The raison d'être of this specification is to define

1. how final users will be able to access the vast repository of already built packages available on npm;
2. how package authors will be able to use the strong dependency management of npm in their work;
3. what the experience of coming from npm-compatible environments to Titanium will be enhanced.

The rationale behind it is simple:

1. the npm Registry is full of useful packages that both final developers and package authors would like to use;
2. we really need some better nested dependencies management in Titanium;
3. it will make the transition to Titanium easier and smoother;
4. we will get an overall higher quality platform by simply ‘enlarging it’.

Scope

This section is not formally defined by the CSPEC template, but required for the discussion to be meaningful and focused.

This document wants to talk about

• the new philosophy to be embraced;
• the technical challenges and available solutions;
• the resulting ergonomics in terms of
  • package authoring,
  • cross-environment package authoring and consuming,
  • cross-platform package authoring and consuming,
  • and final product development.

This document will defer to other CSPECs and discussions regarding:

• the porting of the Node.js environment;
• the ethics-related issues concerning npm, packages immutability and npm Inc.;
• the challenges of closed-source free/pay-walled distribution of packages;
• the deep implications and collisions between other (native?) colliding package managers;
• the implications this has regarding the packaging and distribution of Hyperloop modules.

Terminology

This section is not formally defined by the CSPEC template, but required for the discussion to be meaningful and focused.

• modules are akin to compilation units and are the required actor in a composable architecture, where the codebase is split in logical sections.

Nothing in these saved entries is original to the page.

K.pneumoniae_KPPR1 (kelwyres/Bactabolize): tRNA charging
Organism: Klebsiella pneumoniae
22 reactions and 23 genes.
The model file names no subsystems; reactions are grouped by the subsystem or pathway that their identifiers have in BiGG, VMH, KEGG or MetaCyc.

- L-Alanine + ATP C10H12N5O13P3 + TRNA(Ala) => L-Alanyl-tRNA(Ala) + AMP C10H12N5O7P + Diphosphate in the cytosol. Alanyl-tRNA synthetase (EC 6.1.1.7), encoded by alaS.
- L-Arginine + ATP C10H12N5O13P3 + TRNA(Arg) => AMP C10H12N5O7P + L-Arginyl-tRNA(Arg) + Diphosphate in the cytosol. Arginyl-tRNA synthetase (EC 6.1.1.19), encoded by argS.
- L-Asparagine + ATP C10H12N5O13P3 + TRNA Asn C10H17O10PR2 => AMP C10H12N5O7P + L-Asparaginyl-tRNA(Asn) + Diphosphate in the cytosol. Asparaginyl-tRNA synthetase (EC 6.1.1.22), encoded by asnS.
- L-Aspartate + ATP C10H12N5O13P3 + TRNA(Asp) => AMP C10H12N5O7P + L-Aspartyl-tRNA(Asp) + Diphosphate in the cytosol. Aspartyl-tRNA synthetase (EC 6.1.1.12, 6.1.1.23), encoded by aspS.
- ATP C10H12N5O13P3 + L-Cysteine + TRNA(Cys) => AMP C10H12N5O7P + L-Cysteinyl-tRNA(Cys) + Diphosphate in the cytosol. Cysteinyl-tRNA synthetase (EC 6.1.1.15, 6.1.1.16), encoded by cysS.
- ATP C10H12N5O13P3 + L-Glutamine + TRNA(Gln) => AMP C10H12N5O7P + L-Glutaminyl-tRNA(Gln) + Diphosphate in the cytosol. Glutaminyl-tRNA synthetase (EC 6.1.1.18), encoded by glnS.
- ATP C10H12N5O13P3 + Glycine + TRNA(Gly) => AMP C10H12N5O7P + Glycyl-tRNA(Gly) + Diphosphate in the cytosol. Glycyl-tRNA synthetase (EC 6.1.1.14), encoded by glyS and glyQ.
- ATP C10H12N5O13P3 + L-Histidine + TRNA(His) => AMP C10H12N5O7P + L-Histidyl-tRNA(His) + Diphosphate in the cytosol. Histidyl-tRNA synthetase (EC 6.1.1.21), encoded by hisS.
- ATP C10H12N5O13P3 + L-Isoleucine + TRNA(Ile) => AMP C10H12N5O7P + L-Isoleucyl-tRNA(Ile) + Diphosphate in the cytosol. Isoleucyl-tRNA synthetase (EC 6.1.1.5), encoded by ileS.
- ATP C10H12N5O13P3 + L-Leucine + TRNA(Leu) => AMP C10H12N5O7P + L-Leucyl-tRNA(Leu) + Diphosphate in the cytosol. Leucyl-tRNA synthetase (EC 6.1.1.4), encoded by leuS.
- ATP C10H12N5O13P3 + L-Lysine + TRNA(Lys) => AMP C10H12N5O7P + L-Lysine-tRNA (Lys) + Diphosphate in the cytosol. Lysyl-tRNA synthetase (EC 6.1.1.6), encoded by lysS or lysS.
- ATP C10H12N5O13P3 + L-Methionine + TRNA(Met) => AMP C10H12N5O7P + L-Methionyl-tRNA (Met) + Diphosphate in the cytosol. Methionyl-tRNA synthetase (EC 6.1.1.10), encoded by metG.
- 10-Formyltetrahydrofolate + L-Methionyl-tRNA (Met) => N-Formylmethionyl-tRNA + H+ + 5,6,7,8-Tetrahydrofolate in the cytosol. Methionyl-tRNA formyltransferase (EC 2.1.2.9), encoded by fmt.
- ATP C10H12N5O13P3 + L-Phenylalanine + TRNA(Phe) => AMP C10H12N5O7P + L-Phenylalanyl-tRNA(Phe) + Diphosphate in the cytosol. Phenylalanyl-tRNA synthetase (EC 6.1.1.20), encoded by pheT and pheS.
- ATP C10H12N5O13P3 + L-Proline + TRNA(Pro) => AMP C10H12N5O7P + Diphosphate + L-Prolyl-tRNA(Pro) in the cytosol. Prolyl-tRNA synthetase (EC 6.1.1.15), encoded by proS.
- ATP C10H12N5O13P3 + L-Serine + TRNA(Ser) => AMP C10H12N5O7P + Diphosphate + L-Seryl-tRNA(Ser) in the cytosol. Seryl-tRNA synthetase (EC 6.1.1.11), encoded by serS.
- ATP C10H12N5O13P3 + L-Serine + TRNA(SeCys) => AMP C10H12N5O7P + Diphosphate + L-Seryl-tRNA(Sec) in the cytosol. Seryl-tRNA synthetase (selenocystein) (EC 6.1.1.11), encoded by serS.
- Selenophosphate + L-Seryl-tRNA(Sec) => H+ + Phosphate + L-Selenocysteinyl-tRNA(Sec) in the cytosol. Selenocysteine synthase (EC 2.9.1.1), encoded by selA.
- ATP C10H12N5O13P3 + L-Threonine + TRNA(Thr) => AMP C10H12N5O7P + Diphosphate + L-Threonyl-tRNA(Thr) in the cytosol. Threonyl-tRNA synthetase (EC 6.1.1.3), encoded by thrS.
- ATP C10H12N5O13P3 + TRNA(Trp) + L-Tryptophan => AMP C10H12N5O7P + Diphosphate + L-Tryptophanyl-tRNA(Trp) in the cytosol. Tryptophanyl-tRNA synthetase (EC 6.1.1.2), encoded by trpS.
- ATP C10H12N5O13P3 + TRNA(Tyr) + L-Tyrosine => AMP C10H12N5O7P + Diphosphate + L-Tyrosyl-tRNA(Tyr) in the cytosol. Tyrosyl-tRNA synthetase (EC 6.1.1.1), encoded by tyrS.
- ATP C10H12N5O13P3 + TRNA(Val) + L-Valine => AMP C10H12N5O7P + Diphosphate + L-Valyl-tRNA(Val) in the cytosol. Valyl-tRNA synthetase (EC 6.1.1.9), encoded by valS.

Genes: alaS, argS, asnS, aspS, cysS, fmt, glnS, glyS, glyQ, hisS, ileS, leuS, lysS, metG, pheT, pheS, proS, selA, serS, thrS, trpS, tyrS, valS
One subsystem of Gut microbiome atlas model msp_0697, a genome-scale metabolic model of Clostridium sp. CAG:221 (metagenomic species pangenome msp_0697): 9 reactions.
The model file names no subsystems; reactions are grouped by the subsystem or pathway that their identifiers have in BiGG, VMH, KEGG or MetaCyc.

reaction | equation | compartment | EC | gene rule | PMID
ATP:pyruvate,orthophosphate phosphotransferase | PPi + AMP + Phosphoenolpyruvate → ATP + Phosphate + Pyruvate + H+ | cytosol | 2.7.9.1 | - | -
Acetyl-CoA:formate C-acetyltransferase | CoA + Pyruvate → Acetyl-CoA + Formate | cytosol | 2.3.1.54 | - | -
(S)-Malate:NADP+ oxidoreductase(oxaloacetate-decarboxylating) | NAD + L-Malate ⇌ NADH + CO2 + Pyruvate | cytosol | 1.1.1.38, 1.1.1.39, 1.1.1.40, 4.1.1.3 | - | -
(S)-Malate:NADP+ oxidoreductase(oxaloacetate-decarboxylating) | NADP + L-Malate ⇌ NADPH + CO2 + Pyruvate | cytosol | 1.1.1.38, 1.1.1.39, 1.1.1.40, 4.1.1.3 | - | -
(R)-Lactate:NAD+ oxidoreductase | NADH + Pyruvate + H+ → NAD + D-Lactate | cytosol | 1.1.1.28 | - | -
Acetyl phosphate phosphohydrolase | H2O + Acetylphosphate → Phosphate + Acetate + 2 H+ | cytosol | 3.6.1.7 | - | -
S-(2-Hydroxyacyl)glutathione hydrolase | H2O + (R)-S-Lactoylglutathione → GSH + H+ + D-Lactate | cytosol | 3.1.2.6 | - | -
NTP:pyruvate O2-phosphotransferase | Phosphoenolpyruvate + NDP → Pyruvate + NTP | cytosol | 2.7.1.40 | - | -
(R)-S-Lactoylglutathione methylglyoxal-lyase (isomerizing) | (R)-S-Lactoylglutathione → GSH + 2-Oxopropanal | cytosol | 4.4.1.5 | - | -

Subsystem: Pyruvate metabolism
Tetrachlorocatechol <=> Tetrachloro-cis,cis-muconate. Tetrachlorocatechol + Oxygen <=> Tetrachloro-cis,cis-muconate (R09134, EC 1.13.11.1). Catalysed by catechol 1,2-dioxygenase: BJP27_02360.
2,3,5-Trichlorodienelactone <=> 2,3,5-Trichloromaleylacetate. 2,3,5-Trichlorodienelactone + H2O <=> 2,3,5-Trichloromaleylacetate (R09136, EC 3.1.1.45). Catalysed by carboxymethylenebutenolidase: BJP27_00980, BJP27_10250.
3-Chloro-2-methyldienelactone <=> 3-Chloro-2-methylmaleylacetate. 3-Chloro-2-methyldienelactone + H2O <=> 3-Chloro-2-methylmaleylacetate (R09220, EC 3.1.1.45). Catalysed by carboxymethylenebutenolidase: BJP27_00980, BJP27_10250.
2-Chloro-5-methyl-cis-dienelactone <=> 2-Chloro-5-methylmaleylacetate. 2-Chloro-5-methyl-cis-dienelactone + H2O <=> 2-Chloro-5-methylmaleylacetate (R09222, EC 3.1.1.45). Catalysed by carboxymethylenebutenolidase: BJP27_00980, BJP27_10250.
Ethanol <=> Acetaldehyde. Ethanol + Ubiquinone <=> Acetaldehyde + Ubiquinol (R09479, EC 1.1.5.5). Catalysed by alcohol dehydrogenase (quinone), cytochrome c subunit: BJP27_15385.
1D-chiro-Inositol <=> 1-Keto-D-chiro-inositol. 1D-chiro-Inositol + NAD+ <=> 1-Keto-D-chiro-inositol + NADH + H+ (R09951, EC 1.1.1.369). Catalysed by myo-inositol 2-dehydrogenase / D-chiro-inositol 1-dehydrogenase: BJP27_16920.
Methanesulfonic acid <=> Sulfite. Methanesulfonic acid + Reduced FMN + Oxygen <=> FMN + Sulfite + H2O + Formaldehyde (R10206, EC 1.14.14.34, 1.14.14.5). Catalysed by FMN reductase: BJP27_08475; alkanesulfonate monooxygenase: BJP27_08465.
Oxamate <=> Ammonia + Oxalate. Oxamate + H2O <=> Oxalate + Ammonia (R11617, EC 3.5.1.126). Catalysed by oxamate amidohydrolase: BJP27_15375.
2-Aminoethylphosphonate <=> Phosphonoacetaldehyde. 2-Aminoethylphosphonate + Oxygen + H2O <=> Phosphonoacetaldehyde + Ammonia + Hydrogen peroxide (R13389, EC 1.5.3.27). Catalysed by 2-(methylaminoethyl)phosphonate oxidase: BJP27_01565.
3,24-Dioxocholest-4-en-26-oyl-CoA <=> 3-Oxochol-4-en-24-oyl-CoA. 3,24-Dioxocholest-4-en-26-oyl-CoA + CoA <=> 3-Oxochol-4-en-24-oyl-CoA + Propanoyl-CoA (R13467, EC 2.3.1.16). Catalysed by acetyl-CoA acyltransferase: fadA.
3,22-Dioxochol-4-en-24-oyl-CoA <=> 3-Oxopregnene-20-carboxyl-CoA. 3,22-Dioxochol-4-en-24-oyl-CoA + CoA <=> 3-Oxopregnene-20-carboxyl-CoA + Acetyl-CoA (R13471, EC 2.3.1.16). Catalysed by acetyl-CoA acyltransferase: fadA.
3-[(3aS,4S,5R,7aS)-5-Hydroxy-7a-methyl-1-oxooctahydro-1H-inden-4-yl]-3-oxopropanoyl-CoA <=> (3aS,4S,5R,7aS)-5-Hydroxy-7a-methyl-1-oxooctahydro-1H-indene-4-carboxyl-CoA + Acetyl-CoA. 3-[(3aS,4S,5R,7aS)-5-Hydroxy-7a-methyl-1-oxooctahydro-1H-inden-4-yl]-3-oxopropanoyl-CoA + CoA <=> (3aS,4S,5R,7aS)-5-Hydroxy-7a-methyl-1-oxooctahydro-1H-indene-4-carboxyl-CoA + Acetyl-CoA (R13479, EC 2.3.1.16). Catalysed by acetyl-CoA acyltransferase: fadA.
9-Carboxy-6-methyl-3,7-dioxononanoyl-CoA <=> 7-Carboxy-4-methyl-5-oxoheptanoyl-CoA. 9-Carboxy-6-methyl-3,7-dioxononanoyl-CoA + CoA <=> 7-Carboxy-4-methyl-5-oxoheptanoyl-CoA + Acetyl-CoA (R13483, EC 2.3.1.16). Catalysed by acetyl-CoA acyltransferase: fadA.
Guanidine <=> Carboxyguanidine. ATP + Guanidine + HCO3- <=> ADP + Orthophosphate + Carboxyguanidine (R13626, EC 6.3.4.26). Catalysed by urea/guanidine carboxylase: BJP27_01990.

[Other genes on the map]
BJP27_08090: ferredoxin, 2Fe-2S type, ISC system [K04755]
BJP27_00610: dimethyl sulfone monooxygenase SfnG [K17228; EC 1.14.14.35]
BJP27_22590: p-hydroxycinnamoyl CoA hydratase/lyase [K18383; EC 4.1.2.61]

[Modules complete in this genome]
Pentose phosphate pathway (Pentose phosphate cycle) (M00004)
Pentose phosphate pathway, oxidative phase, glucose-6P => ribulose-5P (M00006)
Pentose phosphate pathway, non-oxidative phase, fructose-6P => ribose-5P (M00007)
Entner-Doudoroff pathway, glucose-6P => glyceraldehyde-3P + pyruvate (M00008)
Assimilatory sulfate reduction, sulfate => H2S (M00176)
Benzoate degradation, benzoate => catechol / methylbenzoate => methylcatechol (M00551)
Anthranilate degradation, anthranilate => catechol (M00637)
Catechol ortho-cleavage, catechol => 3-oxoadipate (M00568)
Methylcitrate cycle (M00982)
Histidine biosynthesis, PRPP => histidine (module M00026, complete in this genome):
1. 5-Phospho-alpha-D-ribose 1-diphosphate <=> 1-(5-Phospho-D-ribosyl)-ATP. 1-(5-Phospho-D-ribosyl)-ATP + Diphosphate <=> ATP + 5-Phospho-alpha-D-ribose 1-diphosphate (R01071, EC 2.4.2.17). Catalysed by ATP phosphoribosyltransferase: Rcas_2907.
2. 1-(5-Phospho-D-ribosyl)-ATP <=> Phosphoribosyl-AMP. 1-(5-Phospho-D-ribosyl)-ATP + H2O <=> Phosphoribosyl-AMP + Diphosphate (R04035, EC 3.6.1.31). Catalysed by phosphoribosyl-AMP cyclohydrolase / phosphoribosyl-ATP pyrophosphohydrolase: Rcas_4335.
3. Phosphoribosyl-AMP <=> 5-(5-Phospho-D-ribosylaminoformimino)-1-(5-phosphoribosyl)-imidazole-4-carboxamide. Phosphoribosyl-AMP + H2O <=> 5-(5-Phospho-D-ribosylaminoformimino)-1-(5-phosphoribosyl)-imidazole-4-carboxamide (R04037, EC 3.5.4.19). Catalysed by phosphoribosyl-AMP cyclohydrolase / phosphoribosyl-ATP pyrophosphohydrolase: Rcas_4335.
4. 5-(5-Phospho-D-ribosylaminoformimino)-1-(5-phosphoribosyl)-imidazole-4-carboxamide <=> N-(5'-Phospho-D-1'-ribulosylformimino)-5-amino-1-(5''-phospho-D-ribosyl)-4-imidazolecarboxamide (R04640, EC 5.3.1.16). Catalysed by phosphoribosylformimino-5-aminoimidazole carboxamide ribotide isomerase: Rcas_2920.
5. N-(5'-Phospho-D-1'-ribulosylformimino)-5-amino-1-(5''-phospho-D-ribosyl)-4-imidazolecarboxamide <=> D-erythro-1-(Imidazol-4-yl)glycerol 3-phosphate. N-(5'-Phospho-D-1'-ribulosylformimino)-5-amino-1-(5''-phospho-D-ribosyl)-4-imidazolecarboxamide + L-Glutamine <=> D-erythro-1-(Imidazol-4-yl)glycerol 3-phosphate + 1-(5'-Phosphoribosyl)-5-amino-4-imidazolecarboxamide + L-Glutamate (R04558, EC 4.3.2.10). Catalysed by imidazole glycerol-phosphate synthase subunit HisF: Rcas_2922; imidazole glycerol-phosphate synthase subunit HisH: Rcas_2919.
6. D-erythro-1-(Imidazol-4-yl)glycerol 3-phosphate <=> 3-(Imidazol-4-yl)-2-oxopropyl phosphate. D-erythro-1-(Imidazol-4-yl)glycerol 3-phosphate <=> 3-(Imidazol-4-yl)-2-oxopropyl phosphate + H2O (R03457, EC 4.2.1.19). Catalysed by imidazoleglycerol-phosphate dehydratase: Rcas_3958.
7. 3-(Imidazol-4-yl)-2-oxopropyl phosphate <=> L-Histidinol phosphate. L-Histidinol phosphate + 2-Oxoglutarate <=> 3-(Imidazol-4-yl)-2-oxopropyl phosphate + L-Glutamate (R03243, EC 2.6.1.9). Catalysed by histidinol-phosphate aminotransferase: Rcas_0200.
8. L-Histidinol phosphate <=> L-Histidinol. L-Histidinol phosphate + H2O <=> L-Histidinol + Orthophosphate (R03013, EC 3.1.3.15). Catalysed by histidinol-phosphatase: Rcas_0945.
9. L-Histidinol <=> L-Histidinal. L-Histidinol + NAD+ <=> L-Histidinal + NADH + H+ (R03012, EC 1.1.1.23). Catalysed by histidinol dehydrogenase: Rcas_2906.
10. L-Histidinal <=> L-Histidine. L-Histidinal + H2O + NAD+ <=> L-Histidine + NADH + H+ (R01163, EC 1.1.1.23). Catalysed by histidinol dehydrogenase: Rcas_2906.
One subsystem of KBase model GCF_001421015.1, a genome-scale metabolic model of Paenibacillus bovis: 10 reactions and 25 genes.
The model file names no subsystems; reactions are grouped by the subsystem or pathway that their identifiers have in BiGG, VMH, KEGG or MetaCyc.

1. ATP:alpha-D-glucose-1-phosphate adenylyltransferase, EC 2.7.7.27
   ATP + Glucose-1-phosphate <=> PPi + ADPglucose  (cytosol)
   Genes: AR543_RS12750 and AR543_RS15075 and AR543_RS12755

2. cellobiose glucohydrolase, EC 3.2.1.21
   H2O + CELB => 2 beta-D-Glucose  (cytosol)
   Genes: AR543_RS17650 and AR543_RS03770 and AR543_RS15390 and AR543_RS12775 and AR543_RS07885 and AR543_RS21420 and AR543_RS00300

3. Trehalose-6-phosphate phosphohydrolase, EC 3.1.3.12
   H2O + Trehalose 6-phosphate => Phosphate + TRHL  (cytosol)
   Genes: AR543_RS15950

4. alpha,alpha-Trehalose:orthophosphate beta-D-glucosyltransferase, EC 2.4.1.64
   Phosphate + TRHL <=> D-Glucose + beta-D-Glucose 1-phosphate  (cytosol)
   Genes: AR543_RS01845 and AR543_RS09330

5. Maltose:phosphate 1-beta-D-glucosyltransferase, EC 2.4.1.8
   Phosphate + Maltose <=> D-Glucose + beta-D-Glucose 1-phosphate  (cytosol)
   Genes: AR543_RS01845 and AR543_RS09330

6. Maltodextrin glucosidase (maltotriose), EC 2.4.1.8, 3.2.1.20
   H2O + Amylotriose <=> D-Glucose + Maltose  (cytosol)
   Genes: AR543_RS16115 and AR543_RS19345

7. maltose glucohydrolase, EC 3.2.1.20
   H2O + Maltose => 2 D-Glucose  (cytosol)
   Genes: (AR543_RS16115 and AR543_RS19345) or (AR543_RS04210 and AR543_RS05030) or AR543_RS03785

8. beta-D-Glucose 1-phosphate 1,6-phosphomutase, EC 5.4.2.6
   beta-D-Glucose 1-phosphate <=> beta-D-Glucose 6-phosphate  (cytosol)
   Genes: AR543_RS01850 and AR543_RS20250

9. Sucrose 6-phosphate fructohydrolase, EC 3.2.1.26
   H2O + 6-Phosphosucrose <=> D-glucose-6-phosphate + D-Fructose  (cytosol)
   Genes: AR543_RS07570 and AR543_RS07565 and AR543_RS08960 and AR543_RS09855 and AR543_RS05810

10. cellobiose glucohydrolase, EC 3.2.1.21, 3.2.1.74
   H2O + CELB => 2 D-Glucose  (cytosol)
   Genes: AR543_RS17650 and AR543_RS15390 and AR543_RS03770 and AR543_RS12775 and AR543_RS07885 and AR543_RS21420 and AR543_RS00300

Genes: AR543_RS16115, AR543_RS19345, AR543_RS04210, AR543_RS05030, AR543_RS03785, AR543_RS12750, AR543_RS15075, AR543_RS12755, AR543_RS01845, AR543_RS09330, AR543_RS17650, AR543_RS03770, AR543_RS15390, AR543_RS12775, AR543_RS07885, AR543_RS21420, AR543_RS00300, AR543_RS15950, AR543_RS01850, AR543_RS20250, AR543_RS07570, AR543_RS07565, AR543_RS08960, AR543_RS09855, AR543_RS05810

Subsystem: Starch and sucrose metabolism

  In JavaScript-land they can in fact import or require() other modules and export some values.

• packages are a pack of resources most probably created for distribution. They usually include one or more modules.

  In the scope of npm they can also define both run-time dependencies and build-time dependencies as well as other dependencies this packages “works well with”, peer dependencies.

Currently the term Titanium Modules encompassed both the meaning of modules and packages, mostly because a Titanium Module is in fact a single module with eventual resources (such as assets).

Description

The ability for developers to share libraries and packaged functionalities has been tackled by almost every environment. Most Package Management solutions usually define (or require) four different things:

1. A list of semantics that the system will adhere too.
2. A ‘protocol’ or ‘contract’ for the targeted system to work with, usually a file-system structure.
3. A registry, either centralized or distributed, that hosts the list of packages available for download.
4. A tool or a toolchain that helps in enforcing both the semantics and the protocol, as well as helping accessing the registry.

In the case of JavaScript the most successful solution is npm (which is by number the most successful package manager of all languages and environments). We can define those four requirements for npm as follows.

Npm and Node.js semantics

By using a very small trick provided by the Node.js module resolution algorithm—that is the ability of node_modules folders to be nested—npm allows package authors to define how their package depends on other packages with modest freedom. In fact you are guaranteed that the version (or version range) of the package you depend on will always be satisfied even if 🅐 the consumer depends on another version or 🅑 the consumer depends on a dependency which depends on another version.

Also, having Node.js also great ergonomics for writing scripts and command-lines, npm gives authors a way to define a list of dependencies that is required not for the package to work correctly, but for the package to be developed correctly for example providing pre-processing or ‘linting’ functionalities. Those are in fact called development dependencies.

The Node.js’ contract, the module resolution algorithm

As stated before, all of this works because the resolution algorithm in Node.js is caller-dependent.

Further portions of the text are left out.